Lucy Nurnberg
About
In London in 2043, queer rights are in jeopardy. Since the 2020s, politicians in the UK and the US have played into the culture wars and rolled back LGBTQ+ rights under the guise of “protecting the children”. In the UK, the government introduced a new Section-28 style law that prohibits ‘LGBTQ+ propaganda to minors’, and has made it illegal for queer venues to be located within one mile of a school. In this regressive climate, queers need to stick together.
Enter the U-Haul Dyke Rescue Service, a practical crew who provide emergency aid to queers in need via a telephone hotline system. On the run from the law? Got a leaky sink than needs fixing? Looking for a lesbian party tonight? As the secret flyers say: Any time, any thing, give us a U-Call ☎️.
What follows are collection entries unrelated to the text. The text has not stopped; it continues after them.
Organism: Homo sapiens

Regulation collected from pathway and interaction resources:
- [this gene product] ([this gene product]) activates [this gene product] [HINT, Kinexus, PhosphoSite, SIGNOR, dbPTM, iPTMnet, phosphoELM; PMID 15197186, 30108113, 15037617, 16314523]
- STK24 (Serine/threonine-protein kinase 24) activates [this gene product] [HPRD, PhosphoPoint, PhosphoSite, RLIMS-P, SIGNOR, Sparser, dbPTM, iPTMnet, phosphoELM; PMID 16314523, 15037617]
- ATM (Serine-protein kinase ATM) acts on [this gene product] [SPIKE; PMID 17525332]
- STK3 (Serine/threonine-protein kinase 3) acts on [this gene product] [Kinexus; PMID 15037617]
- TRIM27 (Zinc finger protein RFP) activates [this gene product] [SIGNOR; PMID 35670107]
- AR (Androgen receptor) regulates transcription of [this gene product] [HTRIdb; PMID 20610535]
- FOXP3 (Forkhead box protein P3) regulates transcription of [this gene product] [HTRIdb; PMID 20554955]
- STAT6 (Signal transducer and activator of transcription 6) regulates transcription of [this gene product] [PAZAR; PMID 21828071]
- Ubiquitination at Lys73 by TRIM27 [SIGNOR; PMID 35670107]
- Ubiquitination at Lys119 by TRIM27 [SIGNOR; PMID 35670107]
- Phosphorylation at Ser282 by [this gene product] [HPRD, KEA, PhosphoSite, SIGNOR, phosphoELM; PMID 15037617, 16314523]; STK24 [KEA; PMID 15037617, 16314523]
- Phosphorylation at Thr442 by STK24 [PhosphoSite, RLIMS-P, SIGNOR, Sparser, dbPTM, phosphoELM; PMID 16314523, 15037617]; STK3 [KEA; PMID 15037617]
- Binding partners, no direction known: CDC37 [HINT, IntAct, Lit-BM-17; PMID 24366813, 30108113, 25036637]; MOB1A [HINT, IntAct, SPIKE; PMID 15197186, 17353931, 24366813, 25852190, 28947795, 33961781, 35271311, 17145710]; MOB2 [HINT, IntAct; PMID 24366813, 25852190, 30108113, 33961781, 35271311, 32296183]

Intercellular roles and location: intracellular, receptor

Target: STK38L
Identifier: Q9Y2H1
Protein name: Serine/threonine-protein kinase 38-like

The U-Haul dykes provide their services from a fleet of repurposed electric vans, designed to meet any queer emergency. The largest in the fleet is the Getaway Van, which comes dispatched with five dyke-on-bike rescue operatives in the back. There's also the Pussy Wagon, a feline rescue shelter and meditative cat cafe, and smaller vans are available for handy repairs and house calls — from camping equipment loans to dyke drama mediation.
The newest addition is the secret mobile dyke bar: the last queer venue left in the city. To get around the punitive laws around queer space, the U-Haul crew have disguised their bar inside an ordinary-looking Luton van. Parked in a different quiet corner of the city each night, the mobile dyke bar can house up to fifteen guests within its walls. But on busier nights, it can go into super expanded mode: the side of the van flips down, the roof hatch opens up and a system of transforming modular furniture allows the bar to cater to an audience of hundreds.
Statement
Lucy Nurnberg is a designer from London working across interiors, graphic design, art direction, exhibitions and storytelling. She sees design as a way to imagine the world differently, combining the political with the playful, and plans to build the queer spaces of the future.
After completing her BA in Illustration at the University of Brighton, Lucy had a career in writing and journalism. She was the co-founding editor of Accent magazine, an independent publication that was dedicated to “lives lived outside the ordinary” and celebrated non-conformists of all strokes. The magazine was stocked everywhere from MoMA PS1 to the Tate Modern Bookshop, and hosted events, workshops and residencies in venues including Somerset House, Tate Britain, the Hoxton Holborn and Shoreditch House.
Lucy came to study Interior Design at the Royal College of Art so that she could develop a spatial practice and apply her love of subversive critical design to the built environment. This year, she joined the Futures platform, a programme that employs speculative design and worldbuilding to imagine tomorrow's interiors.